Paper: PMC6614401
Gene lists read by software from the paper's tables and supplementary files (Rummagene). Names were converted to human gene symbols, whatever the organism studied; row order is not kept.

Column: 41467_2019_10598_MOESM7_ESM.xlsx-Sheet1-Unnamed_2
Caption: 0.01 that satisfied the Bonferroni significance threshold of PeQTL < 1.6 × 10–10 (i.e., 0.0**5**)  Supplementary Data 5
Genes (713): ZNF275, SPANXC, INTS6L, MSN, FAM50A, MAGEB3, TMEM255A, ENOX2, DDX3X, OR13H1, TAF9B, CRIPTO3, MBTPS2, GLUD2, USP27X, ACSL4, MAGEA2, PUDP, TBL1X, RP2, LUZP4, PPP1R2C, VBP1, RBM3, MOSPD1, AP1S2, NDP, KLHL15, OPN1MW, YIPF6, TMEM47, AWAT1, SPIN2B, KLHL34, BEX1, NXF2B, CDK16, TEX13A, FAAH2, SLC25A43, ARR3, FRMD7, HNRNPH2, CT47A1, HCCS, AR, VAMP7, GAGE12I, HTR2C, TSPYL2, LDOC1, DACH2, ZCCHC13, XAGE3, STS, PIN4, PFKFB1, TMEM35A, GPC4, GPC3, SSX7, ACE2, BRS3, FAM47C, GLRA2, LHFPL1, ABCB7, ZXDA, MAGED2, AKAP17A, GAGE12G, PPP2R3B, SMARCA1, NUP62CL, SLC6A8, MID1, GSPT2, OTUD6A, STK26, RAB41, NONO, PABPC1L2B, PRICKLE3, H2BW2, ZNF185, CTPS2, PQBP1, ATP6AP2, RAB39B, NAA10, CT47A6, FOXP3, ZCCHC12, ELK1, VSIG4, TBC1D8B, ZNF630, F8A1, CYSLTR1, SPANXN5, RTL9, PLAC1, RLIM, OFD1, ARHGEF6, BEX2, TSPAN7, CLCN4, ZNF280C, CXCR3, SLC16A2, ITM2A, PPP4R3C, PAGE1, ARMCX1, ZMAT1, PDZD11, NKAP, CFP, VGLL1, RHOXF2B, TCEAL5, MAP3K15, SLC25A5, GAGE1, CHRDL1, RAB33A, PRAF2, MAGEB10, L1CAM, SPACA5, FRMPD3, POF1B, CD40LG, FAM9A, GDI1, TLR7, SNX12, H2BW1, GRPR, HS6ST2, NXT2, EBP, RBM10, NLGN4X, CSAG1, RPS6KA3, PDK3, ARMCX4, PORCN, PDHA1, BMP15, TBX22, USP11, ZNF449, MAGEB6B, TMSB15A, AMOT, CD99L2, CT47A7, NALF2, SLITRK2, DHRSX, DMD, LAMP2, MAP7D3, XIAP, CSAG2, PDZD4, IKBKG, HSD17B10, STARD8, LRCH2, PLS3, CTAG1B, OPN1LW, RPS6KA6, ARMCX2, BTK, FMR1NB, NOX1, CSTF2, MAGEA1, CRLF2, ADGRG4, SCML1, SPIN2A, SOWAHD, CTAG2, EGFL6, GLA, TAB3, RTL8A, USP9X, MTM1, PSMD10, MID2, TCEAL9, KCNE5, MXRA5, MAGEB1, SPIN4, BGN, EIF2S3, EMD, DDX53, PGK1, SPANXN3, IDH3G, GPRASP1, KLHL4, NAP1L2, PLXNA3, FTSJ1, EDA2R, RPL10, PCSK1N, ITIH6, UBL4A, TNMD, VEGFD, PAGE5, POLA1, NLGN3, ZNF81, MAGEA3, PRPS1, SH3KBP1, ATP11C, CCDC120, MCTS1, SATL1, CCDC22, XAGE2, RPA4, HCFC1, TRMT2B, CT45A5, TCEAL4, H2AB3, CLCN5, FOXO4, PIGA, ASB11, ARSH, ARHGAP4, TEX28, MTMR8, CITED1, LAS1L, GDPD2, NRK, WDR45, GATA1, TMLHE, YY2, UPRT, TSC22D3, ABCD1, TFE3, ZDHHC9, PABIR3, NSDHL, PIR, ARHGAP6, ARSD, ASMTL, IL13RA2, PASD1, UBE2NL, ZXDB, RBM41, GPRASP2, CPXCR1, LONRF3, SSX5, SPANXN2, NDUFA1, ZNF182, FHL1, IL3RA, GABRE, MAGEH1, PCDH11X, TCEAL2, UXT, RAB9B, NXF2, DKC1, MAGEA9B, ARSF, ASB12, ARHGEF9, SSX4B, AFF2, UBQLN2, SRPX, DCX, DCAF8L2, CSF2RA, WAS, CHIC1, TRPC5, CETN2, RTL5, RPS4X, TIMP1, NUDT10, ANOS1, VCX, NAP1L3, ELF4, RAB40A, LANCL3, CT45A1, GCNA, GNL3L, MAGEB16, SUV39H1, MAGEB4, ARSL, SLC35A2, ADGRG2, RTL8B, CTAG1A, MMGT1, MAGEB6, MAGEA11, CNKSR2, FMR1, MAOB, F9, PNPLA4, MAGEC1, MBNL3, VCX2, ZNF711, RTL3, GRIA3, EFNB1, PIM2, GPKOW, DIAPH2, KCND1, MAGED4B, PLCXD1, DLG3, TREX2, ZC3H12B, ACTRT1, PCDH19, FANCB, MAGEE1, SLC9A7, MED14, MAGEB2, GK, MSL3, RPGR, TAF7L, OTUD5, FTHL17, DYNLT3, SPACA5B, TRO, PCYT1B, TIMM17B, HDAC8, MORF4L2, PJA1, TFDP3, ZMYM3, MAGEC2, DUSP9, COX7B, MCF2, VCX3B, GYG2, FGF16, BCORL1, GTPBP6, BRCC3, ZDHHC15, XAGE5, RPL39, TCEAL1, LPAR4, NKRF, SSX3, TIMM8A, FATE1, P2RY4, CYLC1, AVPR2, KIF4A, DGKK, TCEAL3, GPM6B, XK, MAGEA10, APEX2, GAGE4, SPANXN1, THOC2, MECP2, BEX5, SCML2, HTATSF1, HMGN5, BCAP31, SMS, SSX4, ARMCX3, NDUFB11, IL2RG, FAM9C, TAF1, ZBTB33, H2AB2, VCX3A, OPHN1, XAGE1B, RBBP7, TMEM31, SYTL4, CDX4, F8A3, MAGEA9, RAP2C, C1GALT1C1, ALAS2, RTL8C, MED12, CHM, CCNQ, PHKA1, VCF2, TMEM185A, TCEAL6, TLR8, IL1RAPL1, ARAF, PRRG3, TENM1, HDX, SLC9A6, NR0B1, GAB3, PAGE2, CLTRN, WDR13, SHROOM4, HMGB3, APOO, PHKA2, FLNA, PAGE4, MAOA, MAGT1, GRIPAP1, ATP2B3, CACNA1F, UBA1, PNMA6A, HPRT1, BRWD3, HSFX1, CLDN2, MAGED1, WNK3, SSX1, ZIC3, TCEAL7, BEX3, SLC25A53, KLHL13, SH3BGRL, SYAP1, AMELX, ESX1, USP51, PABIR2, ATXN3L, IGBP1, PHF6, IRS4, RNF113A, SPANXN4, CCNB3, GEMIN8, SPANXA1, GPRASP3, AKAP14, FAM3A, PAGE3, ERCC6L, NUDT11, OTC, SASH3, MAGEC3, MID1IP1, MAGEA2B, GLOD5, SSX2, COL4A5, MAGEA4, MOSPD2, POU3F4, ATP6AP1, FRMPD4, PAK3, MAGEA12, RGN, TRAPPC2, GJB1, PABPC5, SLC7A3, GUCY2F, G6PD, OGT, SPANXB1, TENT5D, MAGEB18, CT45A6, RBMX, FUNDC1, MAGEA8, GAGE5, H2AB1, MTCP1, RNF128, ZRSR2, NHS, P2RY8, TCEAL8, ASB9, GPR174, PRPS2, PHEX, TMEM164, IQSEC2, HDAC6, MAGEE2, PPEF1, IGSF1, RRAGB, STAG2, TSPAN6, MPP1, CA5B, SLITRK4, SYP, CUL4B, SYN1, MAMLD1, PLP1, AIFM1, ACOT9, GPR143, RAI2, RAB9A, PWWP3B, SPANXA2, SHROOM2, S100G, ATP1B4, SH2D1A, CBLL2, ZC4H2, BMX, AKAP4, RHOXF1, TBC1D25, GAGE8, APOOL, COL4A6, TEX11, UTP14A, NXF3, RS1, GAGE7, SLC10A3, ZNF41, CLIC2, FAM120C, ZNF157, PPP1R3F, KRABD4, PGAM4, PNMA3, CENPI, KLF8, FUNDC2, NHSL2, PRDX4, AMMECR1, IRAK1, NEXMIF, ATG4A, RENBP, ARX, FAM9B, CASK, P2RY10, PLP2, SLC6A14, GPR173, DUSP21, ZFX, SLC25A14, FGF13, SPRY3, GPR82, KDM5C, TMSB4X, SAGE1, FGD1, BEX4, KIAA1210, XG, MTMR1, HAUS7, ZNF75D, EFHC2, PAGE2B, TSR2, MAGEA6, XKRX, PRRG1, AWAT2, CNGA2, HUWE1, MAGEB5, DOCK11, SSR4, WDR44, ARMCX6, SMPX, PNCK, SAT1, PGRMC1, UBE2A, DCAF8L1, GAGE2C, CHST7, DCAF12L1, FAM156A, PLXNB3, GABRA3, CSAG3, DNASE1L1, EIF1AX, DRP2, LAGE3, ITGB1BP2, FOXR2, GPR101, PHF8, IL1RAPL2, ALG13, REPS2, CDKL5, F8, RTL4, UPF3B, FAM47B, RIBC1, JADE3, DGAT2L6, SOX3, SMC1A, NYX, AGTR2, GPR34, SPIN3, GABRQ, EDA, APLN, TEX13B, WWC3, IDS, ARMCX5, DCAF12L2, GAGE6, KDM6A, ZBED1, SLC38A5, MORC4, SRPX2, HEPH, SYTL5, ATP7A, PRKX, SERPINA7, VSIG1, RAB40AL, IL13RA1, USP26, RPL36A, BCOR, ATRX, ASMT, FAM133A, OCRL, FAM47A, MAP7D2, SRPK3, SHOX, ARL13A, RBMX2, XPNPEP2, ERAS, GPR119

**WORK TASK**. Going back to the entries above, set down exactly the lines that begin at the one with "Gene lists read" and end at the one with "Caption: 0.01 that", both included, and nothing else.

**RESPONSE TO THE TASK**.
Gene lists read by software from the paper's tables and supplementary files (Rummagene). Names were converted to human gene symbols, whatever the organism studied; row order is not kept.

Column: 41467_2019_10598_MOESM7_ESM.xlsx-Sheet1-Unnamed_2
Caption: 0.01 that satisfied the Bonferroni significance threshold of PeQTL < 1.6 × 10–10 (i.e., 0.0**5**)  Supplementary Data 5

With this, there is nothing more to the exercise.